EXERCISE DIRECTIONS — Below this line is the material. Write out only its lines from the one containing "Step 3: (3R)-3-Hydroxybutanoyl-[acyl-carrier" through the one containing "Step 5: Butyryl-[acp]", both kept, exactly.

ENTRIES SHOWN —
## Fatty acid biosynthesis, elongation (module M00083, complete in this genome)
Step 1: Acetyl-[acyl-carrier protein] + Malonyl-[acyl-carrier protein] => Acetoacetyl-[acp]. Acetyl-[acyl-carrier protein] + Malonyl-[acyl-carrier protein] <=> Acetoacetyl-[acp] + CO2 + Acyl-carrier protein (R04355, EC 2.3.1.179). Catalysed by 3-oxoacyl-[acyl-carrier-protein] synthase II: fabF (IM701_11395).
Step 2: Acetoacetyl-[acp] <=> (3R)-3-Hydroxybutanoyl-[acyl-carrier protein]. (3R)-3-Hydroxybutanoyl-[acyl-carrier protein] + NADP+ <=> Acetoacetyl-[acp] + NADPH + H+ (R04533, EC 1.1.1.100). Catalysed by 3-oxoacyl-[acyl-carrier protein] reductase: IM701_05055, fabG (IM701_10245), IM701_15685, IM701_16545, IM701_20295.
Step 3: (3R)-3-Hydroxybutanoyl-[acyl-carrier protein] <=> But-2-enoyl-[acyl-carrier protein]. (3R)-3-Hydroxybutanoyl-[acyl-carrier protein] <=> But-2-enoyl-[acyl-carrier protein] + H2O (R04428, EC 4.2.1.59). Catalysed by 3-hydroxyacyl-[acyl-carrier-protein] dehydratase: fabZ (IM701_10505).
Step 4: But-2-enoyl-[acyl-carrier protein] <=> Butyryl-[acp]. Butyryl-[acp] + NAD+ <=> But-2-enoyl-[acyl-carrier protein] + NADH + H+ (R04429, EC 1.3.1.9). Catalysed by enoyl-[acyl-carrier protein] reductase I: fabI (IM701_14855); enoyl-[acyl-carrier protein] reductase II: IM701_14595. Alternatively: Butyryl-[acp] + NADP+ <=> But-2-enoyl-[acyl-carrier protein] + NADPH + H+ (R04430, EC 1.3.1.10). Catalysed by enoyl-[acyl-carrier protein] reductase I: fabI.
Step 5: Butyryl-[acp] + Malonyl-[acyl-carrier protein] => 3-Oxohexanoyl-[acp]. Butyryl-[acp] + Malonyl-[acyl-carrier protein] <=> 3-Oxohexanoyl-[acp] + CO2 + Acyl-carrier protein (R04952, EC 2.3.1.179). Catalysed by 3-oxoacyl-[acyl-carrier-protein] synthase II: fabF.
Step 6: 3-Oxohexanoyl-[acp] <=> (3R)-3-Hydroxyhexanoyl-[acyl-carrier protein]. (3R)-3-Hydroxyhexanoyl-[acyl-carrier protein] + NADP+ <=> 3-Oxohexanoyl-[acp] + NADPH + H+ (R04953, EC 1.1.1.100). Catalysed by 3-oxoacyl-[acyl-carrier protein] reductase: IM701_05055, fabG, IM701_15685, IM701_16545, IM701_20295.
Step 7: (3R)-3-Hydroxyhexanoyl-[acyl-carrier protein] <=> trans-Hex-2-enoyl-[acp]. (3R)-3-Hydroxyhexanoyl-[acyl-carrier protein] <=> trans-Hex-2-enoyl-[acp] + H2O (R04954, EC 4.2.1.59). Catalysed by 3-hydroxyacyl-[acyl-carrier-protein] dehydratase: fabZ.
Step 8: trans-Hex-2-enoyl-[acp] <=> Hexanoyl-[acp]. Hexanoyl-[acp] + NAD+ <=> trans-Hex-2-enoyl-[acp] + NADH + H+ (R04955, EC 1.3.1.9). Catalysed by enoyl-[acyl-carrier protein] reductase I: fabI; enoyl-[acyl-carrier protein] reductase II: IM701_14595. Alternatively: Hexanoyl-[acp] + NADP+ <=> trans-Hex-2-enoyl-[acp] + NADPH + H+ (R04956, EC 1.3.1.10). Catalysed by enoyl-[acyl-carrier protein] reductase I: fabI.
Step 9: Hexanoyl-[acp] + Malonyl-[acyl-carrier protein] => 3-Oxooctanoyl-[acp]. Hexanoyl-[acp] + Malonyl-[acyl-carrier protein] <=> 3-Oxooctanoyl-[acp] + CO2 + Acyl-carrier protein (R04957, EC 2.3.1.179). Catalysed by 3-oxoacyl-[acyl-carrier-protein] synthase II: fabF.
Step 10: 3-Oxooctanoyl-[acp] <=> (3R)-3-Hydroxyoctanoyl-[acyl-carrier protein]. (3R)-3-Hydroxyoctanoyl-[acyl-carrier protein] + NADP+ <=> 3-Oxooctanoyl-[acp] + NADPH + H+ (R04536, EC 1.1.1.100). Catalysed by 3-oxoacyl-[acyl-carrier protein] reductase: IM701_05055, fabG, IM701_15685, IM701_16545, IM701_20295.
Step 11: (3R)-3-Hydroxyoctanoyl-[acyl-carrier protein] <=> trans-Oct-2-enoyl-[acp]. (3R)-3-Hydroxyoctanoyl-[acyl-carrier protein] <=> trans-Oct-2-enoyl-[acp] + H2O (R04537, EC 4.2.1.59). Catalysed by 3-hydroxyacyl-[acyl-carrier-protein] dehydratase: fabZ.
Step 12: trans-Oct-2-enoyl-[acp] <=> Octanoyl-[acp]. Octanoyl-[acp] + NAD+ <=> trans-Oct-2-enoyl-[acp] + NADH + H+ (R04958, EC 1.3.1.9). Catalysed by enoyl-[acyl-carrier protein] reductase I: fabI; enoyl-[acyl-carrier protein] reductase II: IM701_14595. Alternatively: Octanoyl-[acp] + NADP+ <=> trans-Oct-2-enoyl-[acp] + NADPH + H+ (R04959, EC 1.3.1.10). Catalysed by enoyl-[acyl-carrier protein] reductase I: fabI.
Step 13: Octanoyl-[acp] + Malonyl-[acyl-carrier protein] => 3-Oxodecanoyl-[acp]. Octanoyl-[acp] + Malonyl-[acyl-carrier protein] <=> 3-Oxodecanoyl-[acp] + CO2 + Acyl-carrier protein (R04960, EC 2.3.1.179). Catalysed by 3-oxoacyl-[acyl-carrier-protein] synthase II: fabF.
Step 14: 3-Oxodecanoyl-[acp] <=> (3R)-3-Hydroxydecanoyl-[acyl-carrier protein]. (3R)-3-Hydroxydecanoyl-[acyl-carrier protein] + NADP+ <=> 3-Oxodecanoyl-[acp] + NADPH (R04534, EC 1.1.1.100). Catalysed by 3-oxoacyl-[acyl-carrier protein] reductase: IM701_05055, fabG, IM701_15685, IM701_16545, IM701_20295.
Step 15: (3R)-3-Hydroxydecanoyl-[acyl-carrier protein] <=> trans-Dec-2-enoyl-[acp]. (3R)-3-Hydroxydecanoyl-[acyl-carrier protein] <=> trans-Dec-2-enoyl-[acp] + H2O (R04535, EC 4.2.1.59). Catalysed by 3-hydroxyacyl-[acyl-carrier-protein] dehydratase: fabZ.
Step 16: trans-Dec-2-enoyl-[acp] <=> Decanoyl-[acp]. Decanoyl-[acp] + NAD+ <=> trans-Dec-2-enoyl-[acp] + NADH + H+ (R04961, EC 1.3.1.9). Catalysed by enoyl-[acyl-carrier protein] reductase I: fabI; enoyl-[acyl-carrier protein] reductase II: IM701_14595. Alternatively: Decanoyl-[acp] + NADP+ <=> trans-Dec-2-enoyl-[acp] + NADPH + H+ (R04962, EC 1.3.1.10). Catalysed by enoyl-[acyl-carrier protein] reductase I: fabI.
Step 17: Decanoyl-[acp] + Malonyl-[acyl-carrier protein] => 3-Oxododecanoyl-[acp]. Decanoyl-[acp] + Malonyl-[acyl-carrier protein] <=> 3-Oxododecanoyl-[acp] + CO2 + Acyl-carrier protein (R04963, EC 2.3.1.179). Catalysed by 3-oxoacyl-[acyl-carrier-protein] synthase II: fabF.
Step 18: 3-Oxododecanoyl-[acp] <=> (3R)-3-Hydroxydodecanoyl-[acyl-carrier protein]. (3R)-3-Hydroxydodecanoyl-[acyl-carrier protein] + NADP+ <=> 3-Oxododecanoyl-[acp] + NADPH + H+ (R04964, EC 1.1.1.100). Catalysed by 3-oxoacyl-[acyl-carrier protein] reductase: IM701_05055, fabG, IM701_15685, IM701_16545, IM701_20295.
Step 19: (3R)-3-Hydroxydodecanoyl-[acyl-carrier protein] <=> trans-Dodec-2-enoyl-[acp]. (3R)-3-Hydroxydodecanoyl-[acyl-carrier protein] <=> trans-Dodec-2-enoyl-[acp] + H2O (R04965, EC 4.2.1.59). Catalysed by 3-hydroxyacyl-[acyl-carrier-protein] dehydratase: fabZ.
Step 20: trans-Dodec-2-enoyl-[acp] <=> Dodecanoyl-[acyl-carrier protein]. Dodecanoyl-[acyl-carrier protein] + NAD+ <=> trans-Dodec-2-enoyl-[acp] + NADH + H+ (R04724, EC 1.3.1.9). Catalysed by enoyl-[acyl-carrier protein] reductase I: fabI; enoyl-[acyl-carrier protein] reductase II: IM701_14595. Alternatively: Dodecanoyl-[acyl-carrier protein] + NADP+ <=> trans-Dodec-2-enoyl-[acp] + NADPH + H+ (R04725, EC 1.3.1.10). Catalysed by enoyl-[acyl-carrier protein] reductase I: fabI.
Step 21: Dodecanoyl-[acyl-carrier protein] + Malonyl-[acyl-carrier protein] => 3-Oxotetradecanoyl-[acp]. Dodecanoyl-[acyl-carrier protein] + Malonyl-[acyl-carrier protein] <=> 3-Oxotetradecanoyl-[acp] + CO2 + Acyl-carrier protein (R04726, EC 2.3.1.179). Catalysed by 3-oxoacyl-[acyl-carrier-protein] synthase II: fabF.
Step 22: 3-Oxotetradecanoyl-[acp] <=> (3R)-3-Hydroxytetradecanoyl-[acyl-carrier protein]. (3R)-3-Hydroxytetradecanoyl-[acyl-carrier protein] + NADP+ <=> 3-Oxotetradecanoyl-[acp] + NADPH + H+ (R04566, EC 1.1.1.100). Catalysed by 3-oxoacyl-[acyl-carrier protein] reductase: IM701_05055, fabG, IM701_15685, IM701_16545, IM701_20295.
Step 23: (3R)-3-Hydroxytetradecanoyl-[acyl-carrier protein] <=> trans-Tetradec-2-enoyl-[acp]. (3R)-3-Hydroxytetradecanoyl-[acyl-carrier protein] <=> trans-Tetradec-2-enoyl-[acp] + H2O (R04568, EC 4.2.1.59). Catalysed by 3-hydroxyacyl-[acyl-carrier-protein] dehydratase: fabZ.
Step 24: trans-Tetradec-2-enoyl-[acp] <=> Tetradecanoyl-[acp]. Tetradecanoyl-[acp] + NAD+ <=> trans-Tetradec-2-enoyl-[acp] + NADH + H+ (R04966, EC 1.3.1.9). Catalysed by enoyl-[acyl-carrier protein] reductase I: fabI; enoyl-[acyl-carrier protein] reductase II: IM701_14595. Alternatively: Tetradecanoyl-[acp] + NADP+ <=> trans-Tetradec-2-enoyl-[acp] + NADPH + H+ (R04967, EC 1.3.1.10). Catalysed by enoyl-[acyl-carrier protein] reductase I: fabI.
Step 25: Tetradecanoyl-[acp] + Malonyl-[acyl-carrier protein] => 3-Oxohexadecanoyl-[acp]. Tetradecanoyl-[acp] + Malonyl-[acyl-carrier protein] <=> 3-Oxohexadecanoyl-[acp] + CO2 + Acyl-carrier protein (R04968, EC 2.3.1.179). Catalysed by 3-oxoacyl-[acyl-carrier-protein] synthase II: fabF.
Step 26: 3-Oxohexadecanoyl-[acp] <=> (3R)-3-Hydroxypalmitoyl-[acyl-carrier protein]. (3R)-3-Hydroxypalmitoyl-[acyl-carrier protein] + NADP+ <=> 3-Oxohexadecanoyl-[acp] + NADPH + H+ (R04543, EC 1.1.1.100). Catalysed by 3-oxoacyl-[acyl-carrier protein] reductase: IM701_05055, fabG, IM701_15685, IM701_16545, IM701_20295.
Step 27: (3R)-3-Hydroxypalmitoyl-[acyl-carrier protein] <=> trans-Hexadec-2-enoyl-[acp]. (3R)-3-Hydroxypalmitoyl-[acyl-carrier protein] <=> trans-Hexadec-2-enoyl-[acp] + H2O (R04544, EC 4.2.1.59). Catalysed by 3-hydroxyacyl-[acyl-carrier-protein] dehydratase: fabZ.
Step 28: trans-Hexadec-2-enoyl-[acp] <=> Hexadecanoyl-[acp]. Hexadecanoyl-[acp] + NAD+ <=> trans-Hexadec-2-enoyl-[acp] + NADH + H+ (R04969, EC 1.3.1.9). Catalysed by enoyl-[acyl-carrier protein] reductase I: fabI; enoyl-[acyl-carrier protein] reductase II: IM701_14595. Alternatively: Hexadecanoyl-[acp] + NADP+ <=> trans-Hexadec-2-enoyl-[acp] + NADPH + H+ (R04970, EC 1.3.1.10). Catalysed by enoyl-[acyl-carrier protein] reductase I: fabI.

RESPONSE TO THIS EXERCISE —
Step 3: (3R)-3-Hydroxybutanoyl-[acyl-carrier protein] <=> But-2-enoyl-[acyl-carrier protein]. (3R)-3-Hydroxybutanoyl-[acyl-carrier protein] <=> But-2-enoyl-[acyl-carrier protein] + H2O (R04428, EC 4.2.1.59). Catalysed by 3-hydroxyacyl-[acyl-carrier-protein] dehydratase: fabZ (IM701_10505).
Step 4: But-2-enoyl-[acyl-carrier protein] <=> Butyryl-[acp]. Butyryl-[acp] + NAD+ <=> But-2-enoyl-[acyl-carrier protein] + NADH + H+ (R04429, EC 1.3.1.9). Catalysed by enoyl-[acyl-carrier protein] reductase I: fabI (IM701_14855); enoyl-[acyl-carrier protein] reductase II: IM701_14595. Alternatively: Butyryl-[acp] + NADP+ <=> But-2-enoyl-[acyl-carrier protein] + NADPH + H+ (R04430, EC 1.3.1.10). Catalysed by enoyl-[acyl-carrier protein] reductase I: fabI.
Step 5: Butyryl-[acp] + Malonyl-[acyl-carrier protein] => 3-Oxohexanoyl-[acp]. Butyryl-[acp] + Malonyl-[acyl-carrier protein] <=> 3-Oxohexanoyl-[acp] + CO2 + Acyl-carrier protein (R04952, EC 2.3.1.179). Catalysed by 3-oxoacyl-[acyl-carrier-protein] synthase II: fabF.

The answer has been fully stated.